I questioned discrepancies in their stories, challenged them to justify their views, and sought in my stories to paint their assertions against the backdrop of the record of their crimes.

But whatever contempt I felt, I held my tongue, trying to hide my feelings in my face-to-face meetings and in my stories. My job was to present a fair and accurate account; judgment would fall to others.

But there’s a danger here. Because we are necessarily distanced from the subjects we write about, we as reporters can too easily become immune to human realities and emotions. Find the story, get the good quotes, write the punchy lead, get it in tomorrow’s paper and forget about it until the next story comes along. The sources become mere characters in our news play.

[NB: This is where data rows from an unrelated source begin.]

Organism: Drosophila melanogaster
Source: Gene Ontology annotations
Aspect: molecular function
Evidence codes: IDA direct assay; ISS sequence or structural similarity

Genes annotated directly (2):
- CG7724 (uncharacterized protein): enables, ISS
- GstE14 (Glutathione S transferase E14): enables, IDA PMID:31845319

GO term: steroid Delta-isomerase activity
Catalysis of the reaction: a 3-oxo-delta(5)-steroid = a 3-oxo-delta(4)-steroid.
Identifier: GO:0004769
Synonyms: steroid D-isomerase activity
Parent terms: is a intramolecular oxidoreductase activity, transposing C=C bonds
positive regulation of integrin biosynthetic process
Sus scrofa, Gene Ontology annotations

Any process that activates or increases the frequency, rate or extent of the chemical reactions and pathways resulting in the formation of integrins.

Identifier: GO:0045726
Synonyms: positive regulation of integrin anabolism; positive regulation of integrin biosynthesis; positive regulation of integrin formation; positive regulation of integrin synthesis; up regulation of integrin biosynthetic process; up-regulation of integrin biosynthetic process
Parent terms: is a positive regulation of macromolecule biosynthetic process; is a regulation of integrin biosynthetic process; is a positive regulation of cellular component organization
Regulates: positively regulates integrin biosynthetic process
Aspect: biological process
Evidence codes: IEA electronic annotation; ISS sequence or structural similarity

Genes annotated directly (2):
- TGFB2 (transforming growth factor beta 2): acts upstream of, ISS
- NOX1 (NADPH oxidase 1): involved in, IEA
Organism: Mus musculus
Source: miEAA, miRTarBase mature

microRNAs (1):
mmu-miR-3095-3p

microRNA set: Ccdc97
microRNA set: modulation of chemical synaptic transmission (GO:0050804)
Species: Homo sapiens
Database: miEAA, GO Annotations indirect mature

microRNAs (554):
hsa-miR-200c-3p, hsa-miR-3126-3p, hsa-miR-129-2-3p, hsa-miR-3915, hsa-miR-489-3p, hsa-miR-6769b-3p, hsa-miR-875-3p, hsa-miR-4436a, hsa-miR-3941, hsa-miR-3675-5p, hsa-miR-6806-3p, hsa-miR-525-5p, hsa-miR-6748-5p, hsa-miR-548az-5p, hsa-miR-6513-5p, hsa-miR-3186-3p, hsa-miR-4689, hsa-miR-346, hsa-miR-7110-3p, hsa-miR-6797-5p, hsa-miR-8072, hsa-miR-365b-5p, hsa-miR-1231, hsa-miR-3913-3p, hsa-miR-3666,
hsa-miR-3692-5p, hsa-miR-1257, hsa-miR-93-3p, hsa-miR-1250-3p, hsa-miR-4797-5p, hsa-miR-6125, hsa-miR-548o-3p, hsa-miR-3154, hsa-miR-134-3p, hsa-miR-6829-3p, hsa-miR-26a-5p, hsa-miR-744-5p, hsa-miR-634, hsa-miR-4653-3p, hsa-miR-6877-5p, hsa-miR-4666a-5p, hsa-miR-7111-3p, hsa-miR-2681-3p, hsa-miR-5196-3p, hsa-miR-5739, hsa-miR-3173-3p, hsa-miR-548t-5p, hsa-miR-429, hsa-miR-4700-3p, hsa-miR-23b-3p,
hsa-miR-6501-3p, hsa-miR-3201, hsa-miR-4779, hsa-miR-642a-3p, hsa-miR-4749-5p, hsa-miR-6843-3p, hsa-miR-6760-5p, hsa-miR-4306, hsa-miR-410-3p, hsa-miR-3911, hsa-miR-130b-5p, hsa-miR-6758-5p, hsa-let-7b-5p, hsa-miR-519a-3p, hsa-miR-520a-5p, hsa-miR-600, hsa-miR-96-5p, hsa-miR-6793-3p, hsa-miR-93-5p, hsa-miR-6730-5p, hsa-miR-1260b, hsa-miR-515-5p, hsa-miR-101-3p, hsa-miR-8064, hsa-miR-542-3p,
hsa-miR-2276-5p, hsa-miR-5011-5p, hsa-miR-204-5p, hsa-miR-6804-5p, hsa-miR-4652-3p, hsa-miR-1248, hsa-miR-30a-5p, hsa-miR-548aw, hsa-miR-6813-5p, hsa-miR-6794-5p, hsa-miR-4510, hsa-miR-6895-3p, hsa-miR-3175, hsa-miR-129-1-3p, hsa-miR-378a-3p, hsa-miR-130b-3p, hsa-miR-940, hsa-miR-5192, hsa-miR-3928-5p, hsa-let-7f-2-3p, hsa-miR-153-5p, hsa-miR-30e-5p, hsa-miR-6857-3p, hsa-miR-192-3p, hsa-miR-145-5p,
hsa-miR-548x-5p, hsa-miR-450a-1-3p, hsa-miR-374c-5p, hsa-miR-335-3p, hsa-miR-6504-3p, hsa-miR-6867-3p, hsa-miR-6858-5p, hsa-miR-526b-5p, hsa-miR-4705, hsa-miR-7110-5p, hsa-miR-6510-5p, hsa-miR-767-3p, hsa-miR-382-3p, hsa-miR-374a-5p, hsa-miR-579-3p, hsa-miR-511-3p, hsa-miR-32-5p, hsa-miR-4504, hsa-miR-185-5p, hsa-miR-10a-5p, hsa-miR-4469, hsa-miR-455-5p, hsa-miR-127-5p, hsa-miR-4530, hsa-miR-5189-5p,
hsa-miR-211-5p, hsa-miR-31-3p, hsa-miR-3663-5p, hsa-miR-192-5p, hsa-miR-1324, hsa-miR-4706, hsa-miR-1271-5p, hsa-miR-1468-3p, hsa-miR-6728-5p, hsa-miR-1914-5p, hsa-miR-548b-3p, hsa-miR-6751-5p, hsa-miR-3065-3p, hsa-miR-342-3p, hsa-miR-126-5p, hsa-miR-5699-3p, hsa-miR-6836-3p, hsa-miR-7-5p, hsa-miR-6875-3p, hsa-miR-532-3p, hsa-miR-4688, hsa-miR-377-3p, hsa-miR-5581-3p, hsa-miR-3612, hsa-miR-4756-5p,
hsa-miR-135b-5p, hsa-miR-149-3p, hsa-miR-6870-5p, hsa-miR-519d-3p, hsa-miR-4685-5p, hsa-miR-519d-5p, hsa-miR-6781-5p, hsa-miR-6873-5p, hsa-miR-3184-5p, hsa-miR-586, hsa-miR-138-5p, hsa-miR-20a-5p, hsa-miR-223-5p, hsa-miR-6840-3p, hsa-miR-378a-5p, hsa-miR-6835-5p, hsa-miR-448, hsa-miR-6768-5p, hsa-miR-6886-3p, hsa-miR-623, hsa-miR-26b-5p, hsa-miR-5087, hsa-miR-642b-5p, hsa-miR-6883-5p, hsa-miR-148b-3p,
hsa-miR-1237-3p, hsa-miR-603, hsa-miR-578, hsa-miR-877-3p, hsa-miR-617, hsa-miR-605-5p, hsa-miR-6129, hsa-miR-766-3p, hsa-miR-655-3p, hsa-miR-4791, hsa-miR-6731-5p, hsa-miR-466, hsa-miR-8485, hsa-miR-3122, hsa-miR-6785-5p, hsa-miR-4467, hsa-miR-1251-3p, hsa-miR-3179, hsa-miR-6771-3p, hsa-miR-6516-3p, hsa-miR-942-5p, hsa-miR-298, hsa-miR-6833-3p, hsa-miR-5193, hsa-miR-1277-5p,
hsa-miR-133a-5p, hsa-miR-1321, hsa-miR-6778-3p, hsa-miR-5088-5p, hsa-miR-4722-5p, hsa-miR-6892-3p, hsa-miR-6853-5p, hsa-miR-4448, hsa-miR-6780a-3p, hsa-miR-3925-5p, hsa-miR-296-3p, hsa-miR-6856-5p, hsa-miR-4287, hsa-miR-2355-5p, hsa-miR-922, hsa-miR-212-5p, hsa-miR-5196-5p, hsa-miR-190a-3p, hsa-miR-1224-5p, hsa-miR-6718-5p, hsa-miR-6837-5p, hsa-miR-148a-5p, hsa-miR-6507-5p, hsa-miR-3158-3p, hsa-miR-632,
hsa-miR-944, hsa-miR-101-5p, hsa-miR-1252-5p, hsa-miR-4775, hsa-miR-6818-5p, hsa-miR-4433b-3p, hsa-miR-196a-5p, hsa-miR-3686, hsa-miR-548f-5p, hsa-miR-1238-3p, hsa-miR-6871-3p, hsa-miR-1278, hsa-miR-548ah-3p, hsa-miR-3918, hsa-miR-1249-5p, hsa-miR-548m, hsa-miR-4739, hsa-miR-3183, hsa-miR-499a-3p, hsa-miR-1228-3p, hsa-miR-4516, hsa-miR-3139, hsa-miR-369-3p, hsa-miR-887-5p, hsa-miR-548x-3p,
hsa-miR-197-3p, hsa-miR-574-5p, hsa-miR-3689d, hsa-miR-4723-5p, hsa-miR-8077, hsa-miR-30b-5p, hsa-miR-367-3p, hsa-miR-4645-5p, hsa-miR-1226-3p, hsa-miR-4711-3p, hsa-miR-4446-3p, hsa-miR-362-3p, hsa-miR-6742-5p, hsa-miR-1323, hsa-miR-3202, hsa-miR-1827, hsa-miR-4659a-3p, hsa-miR-6842-5p, hsa-miR-6749-3p, hsa-miR-6867-5p, hsa-miR-6130, hsa-miR-4709-3p, hsa-miR-6890-5p, hsa-miR-1298-3p, hsa-miR-6792-3p,
hsa-miR-7113-5p, hsa-miR-484, hsa-miR-4743-5p, hsa-miR-19b-3p, hsa-miR-5695, hsa-miR-1299, hsa-miR-6842-3p, hsa-miR-132-5p, hsa-miR-6803-5p, hsa-miR-4288, hsa-miR-370-3p, hsa-miR-1260a, hsa-miR-502-3p, hsa-miR-6792-5p, hsa-miR-4691-5p, hsa-miR-6802-5p, hsa-miR-8066, hsa-miR-3180-5p, hsa-miR-4743-3p, hsa-miR-4731-5p, hsa-miR-375-3p, hsa-miR-186-5p, hsa-miR-6085, hsa-miR-6832-3p, hsa-miR-8085,
hsa-miR-7151-3p, hsa-miR-4753-3p, hsa-let-7e-5p, hsa-miR-519b-3p, hsa-miR-6817-3p, hsa-miR-124-3p, hsa-miR-3118, hsa-miR-577, hsa-miR-1185-2-3p, hsa-miR-6746-5p, hsa-miR-493-5p, hsa-miR-607, hsa-miR-4734, hsa-miR-3140-3p, hsa-miR-6071, hsa-miR-4719, hsa-miR-7106-5p, hsa-miR-181a-5p, hsa-miR-181b-5p, hsa-miR-3177-5p, hsa-miR-7113-3p, hsa-miR-4793-3p, hsa-miR-4643, hsa-miR-149-5p, hsa-miR-106b-5p,
hsa-miR-3960, hsa-miR-329-3p, hsa-miR-889-5p, hsa-miR-513b-3p, hsa-miR-4659b-3p, hsa-miR-20b-5p, hsa-miR-7111-5p, hsa-miR-130a-5p, hsa-miR-4723-3p, hsa-miR-25-3p, hsa-miR-3141, hsa-miR-423-5p, hsa-miR-6893-5p, hsa-miR-4666b, hsa-miR-4307, hsa-miR-5703, hsa-miR-7703, hsa-miR-19a-3p, hsa-miR-3198, hsa-miR-4295, hsa-miR-642b-3p, hsa-miR-660-3p, hsa-miR-188-5p, hsa-miR-6770-5p, hsa-miR-106a-5p,
hsa-miR-4687-3p, hsa-miR-670-5p, hsa-miR-6825-5p, hsa-miR-495-3p, hsa-miR-6069, hsa-miR-4662a-3p, hsa-miR-4644, hsa-miR-4283, hsa-miR-6815-5p, hsa-miR-7-1-3p, hsa-miR-23a-3p, hsa-miR-550b-3p, hsa-miR-590-3p, hsa-miR-323a-3p, hsa-miR-5698, hsa-miR-18a-5p, hsa-miR-5011-3p, hsa-miR-4699-5p, hsa-miR-5582-3p, hsa-miR-15b-3p, hsa-miR-582-3p, hsa-miR-4485-5p, hsa-miR-4685-3p, hsa-miR-3924, hsa-miR-5089-5p,
hsa-miR-3171, hsa-miR-203a-5p, hsa-miR-5580-3p, hsa-miR-222-3p, hsa-miR-664b-3p, hsa-miR-6757-3p, hsa-miR-548aj-3p, hsa-miR-3123, hsa-miR-33a-3p, hsa-miR-6873-3p, hsa-miR-6845-3p, hsa-miR-6791-3p, hsa-miR-6866-3p, hsa-miR-765, hsa-miR-6134, hsa-miR-1178-3p, hsa-miR-25-5p, hsa-miR-4513, hsa-miR-301b-3p, hsa-miR-6798-5p, hsa-miR-5187-3p, hsa-miR-7-2-3p, hsa-miR-6851-5p, hsa-miR-182-5p, hsa-miR-4796-3p,
hsa-miR-6800-5p, hsa-miR-6736-3p, hsa-miR-134-5p, hsa-miR-548aj-5p, hsa-miR-4439, hsa-miR-3195, hsa-miR-519c-3p, hsa-miR-542-5p, hsa-miR-508-5p, hsa-miR-1303, hsa-miR-335-5p, hsa-miR-760, hsa-miR-3609, hsa-miR-548c-3p, hsa-miR-1185-1-3p, hsa-miR-6848-3p, hsa-miR-139-3p, hsa-miR-6891-5p, hsa-miR-4789-3p, hsa-miR-4686, hsa-miR-5688, hsa-miR-200b-3p, hsa-miR-627-3p, hsa-miR-3160-3p, hsa-miR-450b-3p,
hsa-miR-1224-3p, hsa-miR-4795-3p, hsa-miR-6844, hsa-miR-4768-3p, hsa-miR-548aq-3p, hsa-miR-144-3p, hsa-miR-6752-3p, hsa-miR-1243, hsa-miR-6133, hsa-miR-548p, hsa-miR-3150b-3p, hsa-miR-500a-5p, hsa-miR-4421, hsa-miR-670-3p, hsa-miR-6808-5p, hsa-miR-4716-3p, hsa-miR-7106-3p, hsa-miR-488-3p, hsa-miR-650, hsa-miR-6893-3p, hsa-miR-4768-5p, hsa-miR-141-5p, hsa-miR-6831-3p, hsa-miR-365a-5p, hsa-miR-6855-3p,
hsa-miR-6748-3p, hsa-miR-642a-5p, hsa-miR-3913-5p, hsa-miR-6828-3p, hsa-miR-5197-3p, hsa-miR-644a, hsa-miR-6849-3p, hsa-miR-4673, hsa-miR-409-5p, hsa-miR-4778-3p, hsa-miR-2116-3p, hsa-miR-1304-5p, hsa-miR-8063, hsa-miR-3124-3p, hsa-miR-147a, hsa-miR-1255b-2-3p, hsa-miR-7112-5p, hsa-miR-6127, hsa-miR-92a-3p, hsa-miR-4434, hsa-miR-5589-5p, hsa-miR-615-5p, hsa-miR-593-5p, hsa-miR-7704, hsa-miR-6758-3p,
hsa-miR-4762-5p, hsa-miR-6752-5p, hsa-miR-6826-3p, hsa-miR-122-5p, hsa-miR-454-3p, hsa-miR-196a-3p, hsa-miR-6780b-3p, hsa-miR-4789-5p, hsa-miR-4268, hsa-miR-6773-3p, hsa-miR-7114-5p, hsa-miR-4728-5p, hsa-miR-7974, hsa-miR-6131, hsa-miR-6881-3p, hsa-miR-6865-5p, hsa-miR-5002-5p, hsa-miR-215-5p, hsa-miR-183-5p, hsa-miR-647, hsa-miR-4668-3p, hsa-miR-548ah-5p, hsa-miR-92a-2-5p, hsa-miR-6728-3p, hsa-miR-5000-3p,
hsa-miR-363-3p, hsa-miR-23c, hsa-miR-28-5p, hsa-miR-519e-5p, hsa-miR-3119, hsa-miR-92b-3p, hsa-miR-4747-5p, hsa-miR-651-3p, hsa-miR-4496, hsa-miR-3136-5p, hsa-miR-301a-3p, hsa-miR-548j-3p, hsa-miR-708-5p, hsa-miR-501-3p, hsa-miR-186-3p, hsa-miR-4780, hsa-miR-769-3p, hsa-miR-6809-3p, hsa-miR-6722-5p, hsa-miR-3671, hsa-miR-5692a, hsa-miR-5681a, hsa-miR-548am-3p, hsa-miR-4660, hsa-miR-8074,
hsa-miR-3163, hsa-miR-4784, hsa-miR-7855-5p, hsa-miR-135a-5p, hsa-miR-128-3p, hsa-miR-203b-5p, hsa-miR-6747-3p, hsa-miR-499b-3p, hsa-miR-2467-5p, hsa-miR-4710, hsa-miR-548g-5p, hsa-miR-4533, hsa-miR-6128, hsa-miR-501-5p, hsa-miR-526b-3p, hsa-miR-5003-3p, hsa-miR-548ae-3p, hsa-miR-6743-5p, hsa-miR-4309, hsa-miR-130a-3p, hsa-miR-4511, hsa-miR-17-5p, hsa-miR-21-5p, hsa-miR-339-5p, hsa-miR-6083,
hsa-miR-3654, hsa-miR-338-3p, hsa-miR-4323, hsa-miR-4503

Will there come a point when I could interview the grieving victim; coldly report the rape, or write about a crucial, emotionally wrenching issue--and feel absolutely nothing? Had I the chance, could I have calmly interviewed Adolf Hitler and written a balanced account of his Final Solution, hiding any moral outrage behind a mask of objectivity? Would I trade in my membership in the human race for a press pass and a front-page story?

That’s what an Alabama television reporter in effect did a few years ago when he kept the cameras rolling for 37 seconds as a despondent unemployed roofer doused himself in gasoline, lit himself afire and suffered second- and third-degree burns.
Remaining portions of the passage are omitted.